States are tripping over themselves to pass ever-stricter privacy laws. Texas just signed a new data breach notification law. Nevada and Oregon also have expanded their privacy laws. Nevada’s law includes a right to opt out of the sale of personal data, which is the first such law in the United States. Maine passed a new law that may be stricter still, one that requires ISPs to receive affirmative consent before sharing data.
Frank Pasquale proposes four rules for robots. The first rule is “Robots Should Complement Rather than Substitute for Professionals.” I suspect that violates Aziz Huq’s “right to a well-calibrated machine decision.”

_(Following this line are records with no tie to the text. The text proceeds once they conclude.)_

Lysine biosynthesis, DAP aminotransferase pathway, aspartate => lysine (module M00527, partly present)
1. L-Aspartate <=> 4-Phospho-L-aspartate. Reaction R00480 (BcrFT9_01484, BcrFT9_02925), as in step 1 of module M00018.
2. 4-Phospho-L-aspartate <=> L-Aspartate 4-semialdehyde. Reaction R02291 (BcrFT9_01934), as in step 2 of module M00018.
3. L-Aspartate 4-semialdehyde <=> (2S,4S)-4-Hydroxy-2,3,4,5-tetrahydrodipicolinate. L-Aspartate 4-semialdehyde + Pyruvate <=> (2S,4S)-4-Hydroxy-2,3,4,5-tetrahydrodipicolinate + H2O (R10147, EC 4.3.3.7). Catalysed by 4-hydroxy-tetrahydrodipicolinate synthase: BcrFT9_02223, BcrFT9_02924.
4. (2S,4S)-4-Hydroxy-2,3,4,5-tetrahydrodipicolinate <=> 2,3,4,5-Tetrahydrodipicolinate. 2,3,4,5-Tetrahydrodipicolinate + NAD+ + H2O <=> (2S,4S)-4-Hydroxy-2,3,4,5-tetrahydrodipicolinate + NADH + H+ (R04198, EC 1.17.1.8). Catalysed by 4-hydroxy-tetrahydrodipicolinate reductase: BcrFT9_01302. Alternatively: 2,3,4,5-Tetrahydrodipicolinate + NADP+ + H2O <=> (2S,4S)-4-Hydroxy-2,3,4,5-tetrahydrodipicolinate + NADPH + H+ (R04199, EC 1.17.1.8). Catalysed by 4-hydroxy-tetrahydrodipicolinate reductase: BcrFT9_01302.
5. 2,3,4,5-Tetrahydrodipicolinate <=> LL-2,6-Diaminoheptanedioate. Reaction R07613. No gene of this genome is placed on this step.
6. LL-2,6-Diaminoheptanedioate <=> meso-2,6-Diaminoheptanedioate (R02735, EC 5.1.1.7). Catalysed by diaminopimelate epimerase: BcrFT9_03939.
7. meso-2,6-Diaminoheptanedioate <=> L-Lysine. Reaction R00451. No gene of this genome is placed on this step.

Riboflavin biosynthesis, plants and bacteria, GTP => riboflavin/FMN/FAD (module M00125, partly present)
1. GTP <=> 2,5-Diamino-6-(5-phospho-D-ribosylamino)pyrimidin-4(3H)-one. GTP + 4 H2O <=> Formate + 2,5-Diamino-6-(5-phospho-D-ribosylamino)pyrimidin-4(3H)-one + 2 Orthophosphate (R00425, EC 3.5.4.25). Catalysed by 3,4-dihydroxy 2-butanone 4-phosphate synthase / GTP cyclohydrolase II: BcrFT9_03219.
2. 2,5-Diamino-6-(5-phospho-D-ribosylamino)pyrimidin-4(3H)-one <=> 5-Amino-6-(5'-phosphoribosylamino)uracil. Reaction R03459. No gene of this genome is placed on this step.
3. 5-Amino-6-(5'-phosphoribosylamino)uracil <=> 5-Amino-6-(5'-phospho-D-ribitylamino)uracil. Reaction R03458. No gene of this genome is placed on this step.
4. 5-Amino-6-(5'-phospho-D-ribitylamino)uracil <=> 5-Amino-6-(1-D-ribitylamino)uracil. Reaction R07280. No gene of this genome is placed on this step.
5. New starting compound: D-Ribulose 5-phosphate <=> L-3,4-Dihydroxybutan-2-one 4-phosphate. D-Ribulose 5-phosphate <=> L-3,4-Dihydroxybutan-2-one 4-phosphate + Formate (R07281, EC 4.1.99.12). Catalysed by 3,4-dihydroxy 2-butanone 4-phosphate synthase / GTP cyclohydrolase II: BcrFT9_03219.
6. 5-Amino-6-(1-D-ribitylamino)uracil + L-3,4-Dihydroxybutan-2-one 4-phosphate <=> 6,7-Dimethyl-8-(D-ribityl)lumazine. 5-Amino-6-(1-D-ribitylamino)uracil + L-3,4-Dihydroxybutan-2-one 4-phosphate <=> 6,7-Dimethyl-8-(D-ribityl)lumazine + 2 H2O + Orthophosphate (R04457, EC 2.5.1.78). Catalysed by 6,7-dimethyl-8-ribityllumazine synthase: BcrFT9_03220.
7. 6,7-Dimethyl-8-(D-ribityl)lumazine <=> Riboflavin. 2 6,7-Dimethyl-8-(D-ribityl)lumazine <=> Riboflavin + 5-Amino-6-(1-D-ribitylamino)uracil (R00066, EC 2.5.1.9). Catalysed by riboflavin synthase: BcrFT9_03218.
8. Riboflavin <=> FMN. ATP + Riboflavin <=> ADP + FMN (R00549, EC 2.7.1.26). Catalysed by riboflavin kinase / FMN adenylyltransferase: BcrFT9_02933.
9. FMN <=> FAD. ATP + FMN <=> Diphosphate + FAD (R00161, EC 2.7.7.2). Catalysed by riboflavin kinase / FMN adenylyltransferase: BcrFT9_02933.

Ben Thompson dives even deeper into tech and anti-trust. His main conclusion is that while the FTC and DOJ may have Google, Amazon, Apple, and Facebook in the crosshairs, other than Google, he thinks there’s likely no basis for a successful claim against any of them under current anti-trust law.
Mike Masnick reminds us again that content moderation at scale is impossible. I’m usually inclined to agree with Masnick, and I think he’s one of the smartest people out there on tech policy-related issues. But I think he’s engaging in hyperbole here. Content moderation at scale will forever be messy and imperfect. It will produce false positives and false negatives. But as Twitter found out the hard way, engaging in no content moderation is an untenable situation for a major platform. All major platforms have no choice but to moderate and their content-moderation decisions will be justifiably be scrutinized. That’s the reality of being big and being a medium for sharing information on the internet, now and for the foreseeable future.
Law review articles:
Clark D. Asay writes about Artificial Stupidity. Rather than analyzing current developments in modest, limited, “narrow” artificial intelligence, Asay analyzes the policy choices that might help lead to general artificial intelligence.